On August 28, 2012, Major League Baseball and ESPN agreed to an eight-year, $5.6 billion contract extension, the largest broadcasting deal in Major League Baseball history. It gave ESPN the rights to up to 90 regular-season games, alternating rights to one of the two Wild Card games (between American League and National League teams) each year, and the rights to all regular-season tiebreaker games. On September 19, 2012, Sports Business Daily reported that the league would agree to separate eight-year television deals with Fox Sports and Turner Sports through the 2021 season. On October 2, 2012, the new deal between Major League Baseball and TBS was officially confirmed; NBC looked to be left without a package, because though it made an offer, Major League Baseball did not consider NBC a serious bidder after the ESPN deal was made public. Sources said that NBC did not make a strong offer, and that it was most interested in ESPN's package, which included exclusivity on Sunday night and rights to the two mid-week games. When ESPN took that package, NBC's interest waned.

===MLB Sunday Leadoff on Peacock (2022–2023)===

On June 14, 2021, NBC Sports announced that it would stream the Philadelphia Phillies and San Francisco Giants' June 18–20 series exclusively for free on NBCUniversal's streaming service Peacock. The local rights to both teams are owned by the NBC Sports Regional Networks, and the games featured a mixture of personnel from the teams' broadcasts on NBC Sports Bay Area and NBC Sports Philadelphia: the commentary team featured the Giants' Jon Miller on play-by-play, with his partner Mike Krukow, and the Phillies' John Kruk and Jimmy Rollins, serving as analysts.

Peacock would ultimately acquire a new package of 18 Sunday afternoon games from each participating team, beginning in the 2022 Major League Baseball season, branded as MLB Sunday Leadoff. Peacock's first game aired on May 8 between the Chicago White Sox and Boston Red Sox, and was also simulcast on the NBC broadcast network (marking its first MLB broadcast since 2000). It also had officially been 7,873 days since NBC last televised a Major League Baseball game.

The agreement also included rights to the All-Star Futures Game, and an MLB content hub on Peacock with classic games and other content.

The contract ended following the 2023 season and would move to The Roku Channel in 2024.

===2026–28 agreement===
In 2025, reports emerged that NBC was involved in negotiations for the broadcast rights to Sunday Night Baseball.
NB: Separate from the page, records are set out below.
# Fatty Acid Oxidation (Butanoate) (SMP0373072, PW378970)

Organism: Citrobacter youngae ATCC 29220
Category: Metabolite Pathway / Metabolic
Propagated by homology from SMP0001033

## Reactions among these elements
1. Butyryl-CoA + an oxidized electron-transfer flavoprotein  + Hydrogen Ion => Crotonoyl-CoA + Reduced electron-transfer flavoprotein
2. Acetyl-CoA <=> Coenzyme A + Acetoacetyl-CoA; catalyst: acetyl-CoA C-acetyltransferase
3. Acetoacetyl-CoA => Coenzyme A + Acetyl-CoA; catalyst: acetyl-CoA C-acetyltransferase

## Proteins
Carnitinyl-CoA dehydratase; acetyl-CoA C-acetyltransferase

## Genes in the diagram
caiD, CIT292_08245, CIT292_07132

## Compounds and other labels in the diagram
3-Hydroxybutyryl-CoA; Acetoacetyl-CoA; Acetyl-CoA; Adenosine monophosphate; Adenosine triphosphate; an oxidized electron-transfer flavoprotein ; Butyric acid; Butyryl-CoA; Coenzyme A; Crotonoyl-CoA; Hydrogen Ion; NAD; NADH; Reduced electron-transfer flavoprotein; Water

## Description
Fatty acid oxidation is also known as beta-oxidation. Fatty acids are an important energy source because they are anhydrous and can be reduced. Fatty acids are good sources of energy as they yield more energy than carbohydrates. The fatty acid oxidation pathway degrades fatty acids into acetyl-CoA under anaerobic and aerobic conditions. Enzymes of this pathway can process short and long chain fatty acids. The first step in the pathway is the conversion of acyl-CoA to enoyl-CoA. The pathway continues in a cycle, each turn removing two carbon atoms from the input acyl-CoA to produce acetyl-CoA. Each turn also produces NADH.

ESPN opted out of its agreement to air the package in 2025. The package could include the broadcast rights to the Wild Card Series, which ESPN also previously aired. On November 13, 2025, NBCUniversal announced that they would relaunch NBCSN beginning on November 17. As part of the announcement, NBC hinted towards acquiring the rights to "dozens" of MLB regular season and playoff games in a "soon-to-be-announced agreement".

The agreement was officially announced on November 19, 2025. Through the agreement, NBC acquires:
- 25 Sunday Night Baseball games per season. When available, games will air on NBC, otherwise, games will air on Peacock and NBCSN.
- 18 MLB Sunday Leadoff games per season. Games will primarily air on Peacock and NBCSN, with select games airing on NBC
- All games from the Wild Card Series round on NBC, Peacock, and NBCSN
- Yearly Opening Day games on NBC.
- Daily out-of-market games on Peacock
- An annual "roadblock" event where all games played that day are exclusive to NBC Sports.
- Coverage of the MLB draft and the All-Star Futures Game on NBC and Peacock
- A Sunday afternoon whiparound show on Peacock following MLB Sunday Leadoff (and on the final day of the season when no games will nationally air in 2026)
- A yearly special event game beginning in 2027; on August 14, 2026, it was announced that this game will be the MLB at Field of Dreams game in 2027, moving from Netflix.
- Beginning in 2027, NBC will air the final game of the regular season, airing the game with the strongest postseason implications.
- Spanish-language coverage on Universo.

NBC Sports announced its inaugural, 61-game Major League Baseball schedule on January 9, 2026, including two Opening Day games (an afternoon game featuring the Pittsburgh Pirates at the New York Mets, and a primetime game featuring the Arizona Diamondbacks against the Los Angeles Dodgers), and Sunday Night Baseball premiering on March 29 on Peacock/NBCSN.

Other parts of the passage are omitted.